_TASK STATEMENT_: Nothing is needed except the lines below that run from the one with "Identifier: P59895" through the one with "2. Plk1 acts on Nek6 [Sparser; PMID 33280275]", repeated exactly.

Records from a data source
━━━

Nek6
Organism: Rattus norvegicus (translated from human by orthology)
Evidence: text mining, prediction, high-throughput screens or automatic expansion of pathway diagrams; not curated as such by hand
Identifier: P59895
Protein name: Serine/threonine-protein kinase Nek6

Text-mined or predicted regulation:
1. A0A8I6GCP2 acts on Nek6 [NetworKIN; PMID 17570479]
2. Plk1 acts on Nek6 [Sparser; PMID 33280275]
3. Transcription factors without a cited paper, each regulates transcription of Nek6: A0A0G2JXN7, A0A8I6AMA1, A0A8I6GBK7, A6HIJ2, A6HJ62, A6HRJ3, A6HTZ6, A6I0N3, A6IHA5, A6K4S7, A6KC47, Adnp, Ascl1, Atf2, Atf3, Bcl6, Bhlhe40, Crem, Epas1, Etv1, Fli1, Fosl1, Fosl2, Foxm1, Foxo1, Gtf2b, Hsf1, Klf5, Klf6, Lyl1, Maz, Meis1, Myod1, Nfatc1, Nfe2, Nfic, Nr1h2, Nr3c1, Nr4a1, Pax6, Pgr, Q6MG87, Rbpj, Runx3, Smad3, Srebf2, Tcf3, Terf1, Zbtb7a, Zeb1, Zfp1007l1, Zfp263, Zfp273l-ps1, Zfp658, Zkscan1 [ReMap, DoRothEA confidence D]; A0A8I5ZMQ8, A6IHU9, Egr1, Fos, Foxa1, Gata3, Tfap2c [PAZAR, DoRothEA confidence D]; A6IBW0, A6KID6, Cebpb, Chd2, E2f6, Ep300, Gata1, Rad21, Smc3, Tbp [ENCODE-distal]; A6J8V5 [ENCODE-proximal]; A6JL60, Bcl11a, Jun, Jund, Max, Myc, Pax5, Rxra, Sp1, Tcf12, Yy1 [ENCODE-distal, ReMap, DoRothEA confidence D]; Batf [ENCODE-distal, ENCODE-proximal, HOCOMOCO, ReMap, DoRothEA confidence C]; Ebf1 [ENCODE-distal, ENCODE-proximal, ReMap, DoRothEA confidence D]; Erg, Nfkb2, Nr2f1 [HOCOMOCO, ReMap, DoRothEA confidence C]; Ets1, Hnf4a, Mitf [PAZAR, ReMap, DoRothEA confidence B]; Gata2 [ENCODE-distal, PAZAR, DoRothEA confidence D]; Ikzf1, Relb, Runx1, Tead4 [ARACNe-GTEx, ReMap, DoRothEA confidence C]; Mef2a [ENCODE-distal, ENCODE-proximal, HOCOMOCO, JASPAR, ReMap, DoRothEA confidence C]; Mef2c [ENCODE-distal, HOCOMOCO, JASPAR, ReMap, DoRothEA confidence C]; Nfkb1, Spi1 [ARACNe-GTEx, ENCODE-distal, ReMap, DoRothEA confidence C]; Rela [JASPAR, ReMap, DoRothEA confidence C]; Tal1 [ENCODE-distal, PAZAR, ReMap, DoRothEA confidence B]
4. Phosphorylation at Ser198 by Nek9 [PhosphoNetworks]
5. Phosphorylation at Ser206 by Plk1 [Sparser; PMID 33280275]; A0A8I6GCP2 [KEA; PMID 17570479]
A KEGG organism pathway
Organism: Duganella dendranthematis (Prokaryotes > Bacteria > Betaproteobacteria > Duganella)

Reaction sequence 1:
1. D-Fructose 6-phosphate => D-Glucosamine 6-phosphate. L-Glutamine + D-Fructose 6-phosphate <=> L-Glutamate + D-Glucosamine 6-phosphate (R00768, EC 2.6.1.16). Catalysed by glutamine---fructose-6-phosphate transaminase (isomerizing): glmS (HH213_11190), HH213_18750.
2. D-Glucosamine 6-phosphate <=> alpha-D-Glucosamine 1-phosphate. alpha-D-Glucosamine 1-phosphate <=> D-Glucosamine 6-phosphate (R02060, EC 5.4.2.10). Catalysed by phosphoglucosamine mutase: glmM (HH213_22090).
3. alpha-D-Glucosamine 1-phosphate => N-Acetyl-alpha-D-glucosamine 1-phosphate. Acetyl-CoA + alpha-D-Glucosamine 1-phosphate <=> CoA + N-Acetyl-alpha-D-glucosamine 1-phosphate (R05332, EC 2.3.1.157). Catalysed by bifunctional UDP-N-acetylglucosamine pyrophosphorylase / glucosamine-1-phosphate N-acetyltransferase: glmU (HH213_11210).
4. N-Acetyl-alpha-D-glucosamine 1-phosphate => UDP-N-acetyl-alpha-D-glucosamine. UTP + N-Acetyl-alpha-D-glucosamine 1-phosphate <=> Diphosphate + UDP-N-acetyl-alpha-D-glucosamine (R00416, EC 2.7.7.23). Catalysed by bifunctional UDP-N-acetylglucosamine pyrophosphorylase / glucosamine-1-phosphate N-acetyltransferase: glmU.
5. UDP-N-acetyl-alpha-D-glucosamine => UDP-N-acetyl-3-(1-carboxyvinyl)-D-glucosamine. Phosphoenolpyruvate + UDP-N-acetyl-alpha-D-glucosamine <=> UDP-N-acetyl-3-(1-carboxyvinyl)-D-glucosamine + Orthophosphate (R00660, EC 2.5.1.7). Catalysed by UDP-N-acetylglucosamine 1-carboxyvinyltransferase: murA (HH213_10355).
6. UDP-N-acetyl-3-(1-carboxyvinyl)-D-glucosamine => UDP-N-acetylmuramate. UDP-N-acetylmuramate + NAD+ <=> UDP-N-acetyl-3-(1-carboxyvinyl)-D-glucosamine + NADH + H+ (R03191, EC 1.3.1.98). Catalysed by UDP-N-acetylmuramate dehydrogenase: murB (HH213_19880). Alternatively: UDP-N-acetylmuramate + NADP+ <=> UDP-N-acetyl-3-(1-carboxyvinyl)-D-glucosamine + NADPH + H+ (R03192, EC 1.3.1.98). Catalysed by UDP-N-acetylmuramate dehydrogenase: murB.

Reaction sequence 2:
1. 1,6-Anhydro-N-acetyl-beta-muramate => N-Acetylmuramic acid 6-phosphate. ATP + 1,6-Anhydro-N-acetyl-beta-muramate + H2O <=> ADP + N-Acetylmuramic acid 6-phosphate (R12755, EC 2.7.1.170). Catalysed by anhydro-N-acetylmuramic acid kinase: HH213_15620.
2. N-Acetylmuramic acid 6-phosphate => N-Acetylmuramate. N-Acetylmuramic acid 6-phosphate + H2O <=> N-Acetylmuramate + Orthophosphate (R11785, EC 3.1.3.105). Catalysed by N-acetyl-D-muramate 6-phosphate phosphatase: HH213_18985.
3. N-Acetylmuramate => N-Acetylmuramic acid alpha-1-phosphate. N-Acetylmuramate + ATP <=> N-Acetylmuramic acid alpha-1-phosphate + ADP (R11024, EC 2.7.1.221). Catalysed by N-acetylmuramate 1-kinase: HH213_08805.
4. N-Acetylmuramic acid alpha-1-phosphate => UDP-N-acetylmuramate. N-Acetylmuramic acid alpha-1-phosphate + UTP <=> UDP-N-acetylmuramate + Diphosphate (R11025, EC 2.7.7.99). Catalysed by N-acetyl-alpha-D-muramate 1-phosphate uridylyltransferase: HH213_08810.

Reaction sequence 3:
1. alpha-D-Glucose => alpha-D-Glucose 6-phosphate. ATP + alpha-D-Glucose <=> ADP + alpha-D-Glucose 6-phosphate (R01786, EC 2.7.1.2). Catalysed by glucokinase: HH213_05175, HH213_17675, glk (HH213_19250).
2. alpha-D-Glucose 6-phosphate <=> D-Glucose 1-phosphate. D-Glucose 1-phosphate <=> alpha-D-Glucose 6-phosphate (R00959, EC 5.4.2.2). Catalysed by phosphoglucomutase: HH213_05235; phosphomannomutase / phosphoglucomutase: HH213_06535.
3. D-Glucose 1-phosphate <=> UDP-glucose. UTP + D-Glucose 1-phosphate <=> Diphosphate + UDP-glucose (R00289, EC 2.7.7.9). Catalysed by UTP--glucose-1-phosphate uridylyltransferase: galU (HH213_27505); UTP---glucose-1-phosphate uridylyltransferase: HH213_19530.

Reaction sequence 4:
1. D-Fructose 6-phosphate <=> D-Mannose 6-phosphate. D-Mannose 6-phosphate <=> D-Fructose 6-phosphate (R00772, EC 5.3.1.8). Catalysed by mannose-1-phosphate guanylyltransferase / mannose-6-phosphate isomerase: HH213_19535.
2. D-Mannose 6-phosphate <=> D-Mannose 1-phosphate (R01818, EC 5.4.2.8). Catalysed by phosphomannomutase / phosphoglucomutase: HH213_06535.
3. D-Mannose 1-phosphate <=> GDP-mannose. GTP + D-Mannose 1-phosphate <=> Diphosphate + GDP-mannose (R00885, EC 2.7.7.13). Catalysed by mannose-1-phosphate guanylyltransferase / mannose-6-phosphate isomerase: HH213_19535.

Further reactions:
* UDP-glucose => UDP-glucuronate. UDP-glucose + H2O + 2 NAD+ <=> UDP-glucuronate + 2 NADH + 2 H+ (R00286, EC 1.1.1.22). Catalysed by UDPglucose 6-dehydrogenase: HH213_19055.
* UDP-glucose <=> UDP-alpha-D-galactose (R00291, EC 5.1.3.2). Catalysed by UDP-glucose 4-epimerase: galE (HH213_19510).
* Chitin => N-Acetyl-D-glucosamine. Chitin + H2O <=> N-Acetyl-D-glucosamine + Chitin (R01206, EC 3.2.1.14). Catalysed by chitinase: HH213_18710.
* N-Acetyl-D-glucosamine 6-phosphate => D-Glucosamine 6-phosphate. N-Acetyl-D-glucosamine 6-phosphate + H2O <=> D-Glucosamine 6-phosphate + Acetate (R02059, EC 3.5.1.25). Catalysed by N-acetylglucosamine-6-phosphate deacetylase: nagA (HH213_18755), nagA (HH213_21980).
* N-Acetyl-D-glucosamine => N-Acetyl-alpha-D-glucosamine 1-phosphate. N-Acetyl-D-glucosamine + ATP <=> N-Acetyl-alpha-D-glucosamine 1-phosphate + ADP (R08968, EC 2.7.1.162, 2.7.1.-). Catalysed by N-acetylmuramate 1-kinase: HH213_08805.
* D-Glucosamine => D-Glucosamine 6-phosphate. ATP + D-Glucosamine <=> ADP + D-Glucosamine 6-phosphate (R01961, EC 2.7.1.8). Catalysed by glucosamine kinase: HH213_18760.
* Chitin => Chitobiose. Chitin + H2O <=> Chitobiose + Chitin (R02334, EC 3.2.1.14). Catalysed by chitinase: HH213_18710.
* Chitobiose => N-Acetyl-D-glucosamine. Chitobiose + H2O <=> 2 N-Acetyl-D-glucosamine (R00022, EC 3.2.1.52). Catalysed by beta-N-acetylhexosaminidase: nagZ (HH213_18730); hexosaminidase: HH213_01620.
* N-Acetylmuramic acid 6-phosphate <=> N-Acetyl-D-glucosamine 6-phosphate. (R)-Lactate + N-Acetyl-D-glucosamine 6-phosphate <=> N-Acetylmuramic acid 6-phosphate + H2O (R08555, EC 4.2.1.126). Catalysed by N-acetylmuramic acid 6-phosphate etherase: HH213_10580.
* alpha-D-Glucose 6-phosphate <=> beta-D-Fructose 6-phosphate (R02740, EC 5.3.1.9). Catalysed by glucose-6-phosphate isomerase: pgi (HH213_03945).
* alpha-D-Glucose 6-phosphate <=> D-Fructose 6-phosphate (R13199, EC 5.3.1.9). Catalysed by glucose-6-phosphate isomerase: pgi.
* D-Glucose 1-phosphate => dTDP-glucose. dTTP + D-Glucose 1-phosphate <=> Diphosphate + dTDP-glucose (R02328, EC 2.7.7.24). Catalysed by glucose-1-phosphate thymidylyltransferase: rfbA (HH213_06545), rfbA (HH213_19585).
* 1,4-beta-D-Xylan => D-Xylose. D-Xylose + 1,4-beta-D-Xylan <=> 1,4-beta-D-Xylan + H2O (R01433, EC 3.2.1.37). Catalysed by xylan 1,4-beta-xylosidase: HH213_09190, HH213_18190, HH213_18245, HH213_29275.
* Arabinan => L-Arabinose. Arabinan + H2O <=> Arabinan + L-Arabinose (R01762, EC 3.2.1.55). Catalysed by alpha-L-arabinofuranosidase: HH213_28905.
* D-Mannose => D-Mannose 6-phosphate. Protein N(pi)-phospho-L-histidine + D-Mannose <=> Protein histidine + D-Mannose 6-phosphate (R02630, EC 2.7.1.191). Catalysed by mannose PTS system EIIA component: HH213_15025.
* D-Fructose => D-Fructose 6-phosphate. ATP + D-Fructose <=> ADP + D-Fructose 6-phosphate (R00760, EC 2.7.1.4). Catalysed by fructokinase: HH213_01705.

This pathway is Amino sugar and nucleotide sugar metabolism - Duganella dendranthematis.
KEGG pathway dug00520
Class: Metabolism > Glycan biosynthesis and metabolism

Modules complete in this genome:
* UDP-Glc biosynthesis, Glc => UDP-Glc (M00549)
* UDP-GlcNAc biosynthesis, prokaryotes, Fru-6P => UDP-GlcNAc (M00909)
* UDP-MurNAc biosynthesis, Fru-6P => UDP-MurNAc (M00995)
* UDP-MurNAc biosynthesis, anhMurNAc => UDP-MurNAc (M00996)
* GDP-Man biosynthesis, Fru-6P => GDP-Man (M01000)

━━━

_TASK RESULT_:
Identifier: P59895
Protein name: Serine/threonine-protein kinase Nek6

Text-mined or predicted regulation:
1. A0A8I6GCP2 acts on Nek6 [NetworKIN; PMID 17570479]
2. Plk1 acts on Nek6 [Sparser; PMID 33280275]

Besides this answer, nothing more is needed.